1. Safety and Efficacy
The plaintiffs argue that Dr. Feagins's opinions concerning the safety and efficacy of the Advantage sling are based on an unreliable foundation because Dr. Feagins relies on data and studies about other TVT slings. BSC counters that this data is reliable because the Advantage slings contain mesh that is substantially similar to mesh used in other TVT slings.
I find there is a "valid scientific connection" between data and studies about other mid-urethral polypropylene slings and the Advantage sling. See, e.g., Mathison v. Bos. Sci. Corp., No. 2:13-cv-05851, 2015 WL 2124991, at *19 (S.D. W. Va. May 6, 2015) (allowing studies about SUI products to be admitted in the expert testimony regarding a different SUI product).
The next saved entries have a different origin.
Pyrimidine metabolism in Buchnera aphidicola subsp. Baizongia pistaciae (strain Bp)
Subsystem of Path2Models BMID000000141177, a genome-scale metabolic model of Buchnera aphidicola subsp. Baizongia pistaciae (strain Bp). It holds 32 reactions and 42 genes.
The model assigns no subsystems; reactions are grouped by the KEGG pathway of their KEGG reaction. Arrows are two-way because the pipeline did not curate directions.

1. ATP:UMP phosphotransferase, EC 2.7.4.14, 2.7.4.22, 2.7.4.25, 2.7.4.4
   UDP + ADP <=> ATP + UMP(2-)  (intracellular)
   Genes: bbp215 or bbp287

2. orotidine-5'-phosphate carboxy-lyase (UMP-forming), EC 4.1.1.23
   H(+) + orotidine 5'-phosphate(3-) <=> CO(2) + UMP(2-)  (intracellular)
   Genes: bbp251 or MetaCyc_BU270_MONOMER

3. Orotidine-5'-phosphate:diphosphate phospho-alpha-D-ribosyl-transferase, EC 2.4.2.10
   orotate + 5-phosphoribosyl diphosphate <=> diphosphate(3-) + orotidine 5'-phosphate(3-)  (intracellular)
   Genes: bbp506 or MetaCyc_BU559_MONOMER

4. UTP:RNA uridylyltransferase, EC 2.7.7.48, 2.7.7.52, 2.7.7.6
   diphosphate(3-) + A 3'-phosphopolynucleotide <=> UTP (3-) + A 3'-phosphopolynucleotide  (intracellular)
   Genes: bbp034 or bbp035 or bbp442

5. polyribonucleotide:phosphate uridylyltransferase, EC 2.7.7.8
   UDP + A 3'-phosphopolynucleotide <=> A 3'-phosphopolynucleotide + phosphate  (intracellular)
   Genes: bbp336

6. CTP:RNA cytidylyltransferase (DNA-directed), EC 2.7.7.48, 2.7.7.6
   A 3'-phosphopolynucleotide + CTP(3-) <=> diphosphate(3-) + A 3'-phosphopolynucleotide  (intracellular)
   Genes: bbp034 or bbp035 or bbp442

7. polyribonucleotide:phosphate cytidylyltransferase, EC 2.7.7.8
   CDP + A 3'-phosphopolynucleotide <=> A 3'-phosphopolynucleotide + phosphate  (intracellular)
   Genes: bbp336

8. Deoxycytidine triphosphate:DNA deoxynucleotidyltransferase (DNA-directed), EC 2.7.7.7
   diphosphate(3-) + DNA <=> dCTP(3-) + DNA  (intracellular)
   Genes: bbp011 or bbp220 or bbp230 or bbp324 or bbp382 or bbp396 or bbp425

9. dCTP aminohydrolase, EC 3.5.4.13, 3.5.4.14
   H(+) + H2O + dCTP(3-) <=> NH4(+) + dUTP(3-)  (intracellular)
   Genes: bbp102 or MetaCyc_BU108_MONOMER

10. dUTP nucleotidohydrolase, EC 3.6.1.19, 3.6.1.23
   H2O + dUTP(3-) <=> H(+) + diphosphate(3-) + dUMP  (intracellular)
   Genes: bbp507 or MetaCyc_BU560_MONOMER

11. ATP:dUMP phosphotransferase, EC 2.7.4.14, 2.7.4.22, 2.7.4.25, 2.7.4.4, 2.7.4.9, 2.7.4.-
   dUDP + ADP <=> dUMP + ATP  (intracellular)
   Genes: bbp323

12. 5,10-Methylenetetrahydrofolate:dUMP C-methyltransferase, EC 2.1.1.45
   (6R)-5,10-methylenetetrahydrofolate + dUMP <=> dTMP + dihydrofolate(2-)  (intracellular)
   Genes: bbp386 or MetaCyc_BU440_MONOMER

13. ATP:dTMP phosphotransferase, EC 2.7.4.12, 2.7.4.9
   dTDP + ADP <=> dTMP + ATP  (intracellular)
   Genes: bbp323 or MetaCyc_BU353_MONOMER

14. deoxythymidine triphosphate:DNA deoxynucleotidyltransferase (DNA-directed), EC 2.7.7.7
   diphosphate(3-) + DNA <=> dTTP(3-) + DNA  (intracellular)
   Genes: bbp011 or bbp220 or bbp230 or bbp324 or bbp382 or bbp396 or bbp425

15. ATP:dTDP phosphotransferase, EC 2.7.4.6
   H(+) + dTDP + ATP <=> dTTP(3-) + ADP  (intracellular)
   Genes: MetaCyc_BU484_MONOMER

16. ATP:dUDP phosphotransferase, EC 2.7.4.6
   H(+) + ATP + dUDP <=> dUTP(3-) + ADP  (intracellular)
   Genes: MetaCyc_BU484_MONOMER

17. CTP aminohydrolase, EC 3.5.4.13
   H(+) + H2O + CTP(3-) <=> UTP (3-) + NH4(+)  (intracellular)
   Genes: bbp102

18. UTP:ammonia ligase (ADP-forming), EC 6.3.4.2
   2 H(+) + CTP(3-) + ADP + phosphate <=> UTP (3-) + NH4(+) + ATP  (intracellular)
   Genes: bbp376

19. UTP:L-glutamine amido-ligase (ADP-forming), EC 6.3.4.2
   2 H(+) + CTP(3-) + ADP + L-glutamate + phosphate <=> UTP (3-) + H2O + ATP + L-glutamine zwitterion  (intracellular)
   Genes: bbp376 or MetaCyc_BU416_MONOMER

20. hydrogen-carbonate:L-glutamine amido-ligase (ADP-forming, carbamate-phosphorylating), EC 6.3.5.5
   H2O + 2 ATP + L-glutamine zwitterion + bicarbonate <=> 2 H(+) + carbamoyl phosphate(2-) + 2 ADP + L-glutamate + phosphate  (intracellular)
   Genes: bbp134 or bbp135 or MetaCyc_BU144_MONOMER or MetaCyc_BU145_MONOMER

21. carbamoyl-phosphate:L-aspartate carbamoyltransferase, EC 2.1.3.2
   H(+) + N-carbamoyl-L-aspartate(2-) + phosphate <=> carbamoyl phosphate(2-) + L-aspartate(1-)  (intracellular)
   Genes: MetaCyc_BU369_MONOMER or MetaCyc_BU370_MONOMER

22. ATP:UDP phosphotransferase, EC 2.7.4.6
   H(+) + UDP + ATP <=> UTP (3-) + ADP  (intracellular)
   Genes: MetaCyc_BU484_MONOMER

23. ATP:dCDP phosphotransferase, EC 2.7.4.6
   H(+) + ATP + dCDP <=> dCTP(3-) + ADP  (intracellular)
   Genes: MetaCyc_BU484_MONOMER

24. ATP:CMP phosphotransferase, EC 2.7.4.14, 2.7.4.25, 2.7.4.3
   CDP + ADP <=> ATP + CMP  (intracellular)
   Genes: bbp287

25. deoxyuridine:orthophosphate 2-deoxy-D-ribosyltransferase, EC 2.4.2.1, 2.4.2.2, 2.4.2.23, 2.4.2.4
   2'-deoxyuridine + phosphate <=> uracil + 2-deoxy-alpha-D-ribose 1-phosphate(2-)  (intracellular)
   Genes: bbp483

26. ATP:CDP phosphotransferase, EC 2.7.4.3, 2.7.4.6
   H(+) + CDP + ATP <=> CTP(3-) + ADP  (intracellular)
   Genes: MetaCyc_BU484_MONOMER

27. (S)-dihydroorotate amidohydrolase, EC 3.5.2.3
   H2O + (S)-dihydroorotate <=> H(+) + N-carbamoyl-L-aspartate(2-)  (intracellular)
   Genes: MetaCyc_BU334_MONOMER

28. 2'-Deoxyuridine 5'-diphosphate:oxidized-thioredoxin 2'-oxidoreductase, EC 1.17.4.1
   thioredoxin + UDP <=> thioredoxin disulfide + H2O + dUDP  (intracellular)
   Genes: bbp167 or bbp168 or MetaCyc_BU178_MONOMER or MetaCyc_BU179_MONOMER

29. NADPH:oxidized-thioredoxin oxidoreductase, EC 1.6.4.5, 1.8.1.9
   H(+) + thioredoxin disulfide + NADPH <=> thioredoxin + NADP(+)  (intracellular)
   Genes: bbp291 or MetaCyc_BU314_MONOMER

30. 2'-Deoxycytidine diphosphate:oxidized-thioredoxin 2'-oxidoreductase, EC 1.17.4.1
   thioredoxin + CDP <=> thioredoxin disulfide + H2O + dCDP  (intracellular)
   Genes: bbp167 or bbp168 or MetaCyc_BU178_MONOMER or MetaCyc_BU179_MONOMER

31. ATP:dCMP phosphotransferase, EC 2.7.4.14, 2.7.4.25, 2.7.4.-
   dCDP + ADP <=> dCMP(2-) + ATP  (intracellular)
   Genes: bbp287

32. dCDP nucleotidohydrolase, EC 3.6.1.12, 3.6.1.15, 3.6.1.19, 3.6.1.6, 3.6.1.9
   H2O + dCDP <=> H(+) + dCMP(2-) + phosphate  (intracellular)
   Genes: bbp287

Accordingly, the plaintiffs' motion on this point is DENIED.
2. Mesh Product's Directions for Use ("DFU")
Next, the plaintiffs argue that Dr. Feagins is not qualified to render expert opinions on the adequacy of the Advantage Fit's DFU because Dr. Feagins has no knowledge of the regulatory or industry requirements of a medical device's DFU. BSC argues that Dr. Feagins does not need to be a "warnings expert" to testify that the DFU is adequate.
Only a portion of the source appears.